Before I conclude this letter, it will be necessary to remark, when I gave you the order for the drawings from the poem of The Grave, I paid you for them more than I could then afford; more in proportion than you were in the habit of receiving, and what you were perfectly satisfied with; though, I must do you the justice to confess, much less than I think is their real value. Perhaps you have friends and admirers who can appreciate their merit and worth as much as I do. I am decidedly of opinion that the twelve for The Grave should sell at the least for sixty guineas. If you can meet with any gentleman who will ^ive you this sum for them, I will deliver them into his hands on the publication of the poem. I will deduct the twenty guineas 1 have paid you from that sum, and the remainder forty ditto shall be at your disposal.

I will not detain you more than one minute. Why did you so furiously rage at the success of the little picture of The Pilgrimage? Three thousand people have now seen it and have approved of it. Believe me, yours is "the voice of one crying in the "wilderness!"

You say the subject is low, and contemptibly treated. For his excellent mode of treating the subject, the poet has been admired for the last 400 years; the poor painter has not yet the advantage of antiquity on his side, therefore, wh some people, an apology may be necessary for him. The conclusion of one of Squire Simkin's letters to his mother in the Bath Guide will afford one. He speaks greatly to the purpose:—

"I very well know,
Both my subject and verse is exceedingly low;
But if any great critic finds fault with my letter,
He has nothing to do but to send you a better."

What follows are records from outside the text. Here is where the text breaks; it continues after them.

gibberellin biosynthesis II (early C-3 hydroxylation)

Organism: Thellungiella parvula
Source: TparvulaCyc enzyme list, placed on PMN pathways by enzyme name (computationally predicted pathway/genome database)

Reaction steps:
1. gibberellin A12 + 2-oxoglutarate + dioxygen => gibberellin A14 + succinate + CO2 (EC 1.14.11; RXN-6544)
   no enzyme is linked to this step in the database
2. gibberellin A14 + dioxygen + 2-oxoglutarate => gibberellin A37 + CO2 + succinate (EC 1.14.11; RXN-7589)
   enzyme: (gibberellin-14), 2-oxoglutarate:oxygen oxidoreductase, encoded by TP7G23440, TP6G13510
3. gibberellin A15 (open lactone form) + 2-oxoglutarate + dioxygen => gibberellin A37 + succinate + CO2 (EC 1.14.11; RXN-6522)
   no enzyme is linked to this step in the database
4. gibberellin A37 + 2-oxoglutarate + dioxygen => gibberellin A36 + succinate + CO2 + H2O (EC 1.14.11; RXN-7590)
   no enzyme is linked to this step in the database
   follows step 2
5. gibberellin A36 + dioxygen + 2-oxoglutarate + NADP+ => gibberellin A4 + succinate + 2 CO2 + NADPH (EC 1.14.11; RXN-7591)
   enzyme: (gibberellin-36), 2-oxoglutarate:oxygen oxidoreductase, encoded by TP7G23440, TP6G13510

Genes (2): TP7G23440, TP6G13510

Identifier: PWY-5036
Pathway class: Gibberellin biosynthesis
Linked pathways: gibberellin A15 (open lactone form) -> gibberellin biosynthesis I (non C-3, non C-13 hydroxylation); gibberellin A12 -> GA12 biosynthesis
Evidence in the reference record: experimental
References: PMID 2236013

Summary (from the reference record of this pathway):
General information: At the time of this review, 136 fully characterized gibberellins (starting with GA1 [PMID 5638147]) have been identified in more than a hundred vascular plant species, seven bacteria and seven fungi [PMID 11986764]. Of these gibberellins only a few have biological activity. Many of the GAs identified early in the history of the discovery of these hormones are the ones which possess the highest biological activity. These include GA1, GA3, GA4, GA5, GA6 and GA7. GA1 is the most active GA for stem elongation in Zea mays and Pisum sativum, while GA4 is the most active GA in Cucurbitaceae and in Arabidopsis thaliana. GA3 (gibberellic acid), on the other hand, has been identified in more than 40 plants and is the major GA in the fungus Gibberella fujikuroi. GA3 is used commercially to promote seed germination, stem elongation and fruit growth. In Lolium, GA5 and GA6 have been shown to enhance flowering, whilst GA1 and GA4 enhanced stem elongation [PMID 12475622]. Gibberellins are diterpenes which, in higher plants, are synthesized in the plastids from glyceraldehyde-3-phosphate and pyruvate via the isopentenyl diphosphate (IPP). They all have either 19 or 20 carbon units grouped into either four or five ring systems (see C20 skeleton and C19 skeleton, respectively). The fifth ring is a lactone ring. GAs containing a tetracyclic ent-gibberellane structure (C20 skeleton) are called C20-GAs, whereas GAs containing a pentacyclic 20-nor-ent-gibberellane structure (C19 skeleton) are called C19-GAs. C20-GAs do not usually have biological activity but can be metabolized to active C19-GAs (note that not all C19-GAs are bioactive). Gibberellins are believed to be synthesized in young tissues of the shoot and also the developing seed. It is uncertain whether young root tissues also produce gibberellins. There is also some evidence that leaves may be the source of some biosynthesis. Active gibberellins show many physiological effects, each depending on the type of gibberellin present as well as the species of plant. Some of the physiological processes stimulated by gibberellins are: i) stimulation of stem elongation by stimulating cell division and elongation, ii) stimulation of bolting/flowering in response to long days, iii) interruption of seed dormancy in plants requiring stratification or light to induce germination, iv) stimulation of enzyme production (α-amylases) in germinating cereal grains for mobilization of seed reserves, v) induction of maleness in dioecious flowers (sex expression), vi) parthenocarpic (seedless) fruit development, and vii) delay of senescence in leaves and citrus fruits. Certain commercial chemicals which are used to stunt growth do so in part because they block the synthesis of gibberellins. Some of these chemicals are phosphon D, amo-1618, cycocel, ancymidol and paclobutrazol (more inhibitors of GA biosynthesis can be found in ). During active growth, the plant will maintain gibberellin homeostasis by metabolizing most gibberellins by rapid hydroxylation to inactive conjugates. Active gibberellin A3 is degraded much slower which helps to explain the symptoms observed in the disease bakanae caused by the rice pathogen Gibberella fujikuroi. This pathogen produces large amounts of GA3 which it secretes. Inactive conjugates might be stored or translocated via the phloem and xylem before their release (activation) at the proper time and in the proper tissue. This pathway: GA12, the first true gibberellin is synthesized in plastids (see GA12 biosynthesis). It is then further oxidized in the cytosol to a wide range of gibberellins. Depending on the sequence of hydroxylation at the 3β- and 13-positions, parallel pathways branch from GA12 to the C19-GAs, the number and prevalence of these branch pathways varying from species to species. The presence of the early C3-hydroxylation branch pathway, a pathway originating from GA12 and leading to the hydroxylated C19 GA4 via formation of GA14 has been demonstrated in particular in the developing seedlings and endosperm of the pumpkin Cucurbita maxima [PMID 6126862, 9286114]. It was also shown that GA15 could be the subject of C3-hydroxylation, thereby linking the C-3 hydroxylation pathway to the gibberellin biosynthesis I (non C-3, non C-13 hydroxylation). Enzymes: The reactions of this pathway are catalyzed by 2-oxoglutarate-dependent dioxygenases. The first enzyme, gibberellin 3β-hydroxylase catalyzes the hydroxylation of the C-3 carbon of GA12 or GA15. These enzymes generally have broad spectrum of substrates and do not therefore specifically catalyze the early C-3 hydroxylation but also the 3β-hydroxylation reactions of late C-3 hydroxylation pathways. (Note: one pumpkin enzyme encoded by G-9087, however, was shown to specifically catalyze the late C-3 hydroxylation of GA9 to GA4). Gibberellin 20-oxidase, catalyzes the removal of C-20, thereby forming the C19-skeleton in GA4. This enzyme performs the sequential oxidation of C-20 to the alcohol and aldehyde, followed by the removal of the C atom through formation of the 4, 10-lactone ring. The alcohol intermediates (GA15 and GA37) must be in their open lactone form (free alcohol) to be catalyzed by the enzyme. Those gibberellins are however extracted from plants in their closed δ-lactone form (gibberellin A15 (closed lactone form) and gibberellin A37 (closed lactone form)) which is no longer oxidized by GA20-oxidases. Although it is not certain whether this form occurs naturally in planta or is an artifact of the extraction procedure, it is interesting to note that spinach cell-free extracts contain an enzyme able to catalyze the conversion of the δ-lactone form to some free alcohol forms.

With much respect for your talents,

I remain. Sir,

Your real friend and well-wisher,

R. H. Cromek.'

It is one thing to read such a letter fifty years after it was written, though one can hardly do so without indignation; another to have had to receive and digest its low affronts. A poet had need have a world of visions to retire to when exposed to these 'slings and arrows of outrageous fortune.' Blake might well get irascible, might well give vent to his contempt and scorn in epigrams such as the following, which I find in that same MS. note-book wherein poor Hayley figures so ignominiously:—

Cromek loves artists as he loves his meat;
He loves the art, but 'tis the art to cheat!

And again:—

A petty sneaking knave I knew;
Oh, Mr. Cromek! how do you do?

Here is a taste of 'Cromek's opinions put into rhyme.'

***

I always take my judgments from a fool,
Because his judgment is so very cool;
Not prejudiced by feelings great and small.
Amiable state! he cannot feel at all.

And yet, is not a needy publisher to make that profit out of a needy painter he cannot for himself? May not the purchaser of twelve drawings at twenty pounds do what he likes with his own? That Cromek had no answer to the charge of 'imposition,' and of having tricked Blake, is obvious from his preferring to open up irrelevant questions: he defends by attacking. The artist's discouragement of Cromek's herculean labours in behalf of Blake's fame, refers to his infatuated preference for being his own engraver, according to agreement. Through Cromek's reluctance to part with four guineas, the Blair lost a crowning grace in the vignette or setting, as in Blake's hands it would have been, of the Dedication to the Queen.

Poor Blake, in asking four guineas instead of one, for a single sketch, had evidently felt entitled to some insignificant atonement for previous under-pay. Perhaps, on the hint at the close of Cromek's letter—

'He has nothing to do but to send you a better,'

the indignant painter acted in executing, hereafter, his projected 'fresco' from the Canterbury Pilgrimage, and exhibiting and engraving it.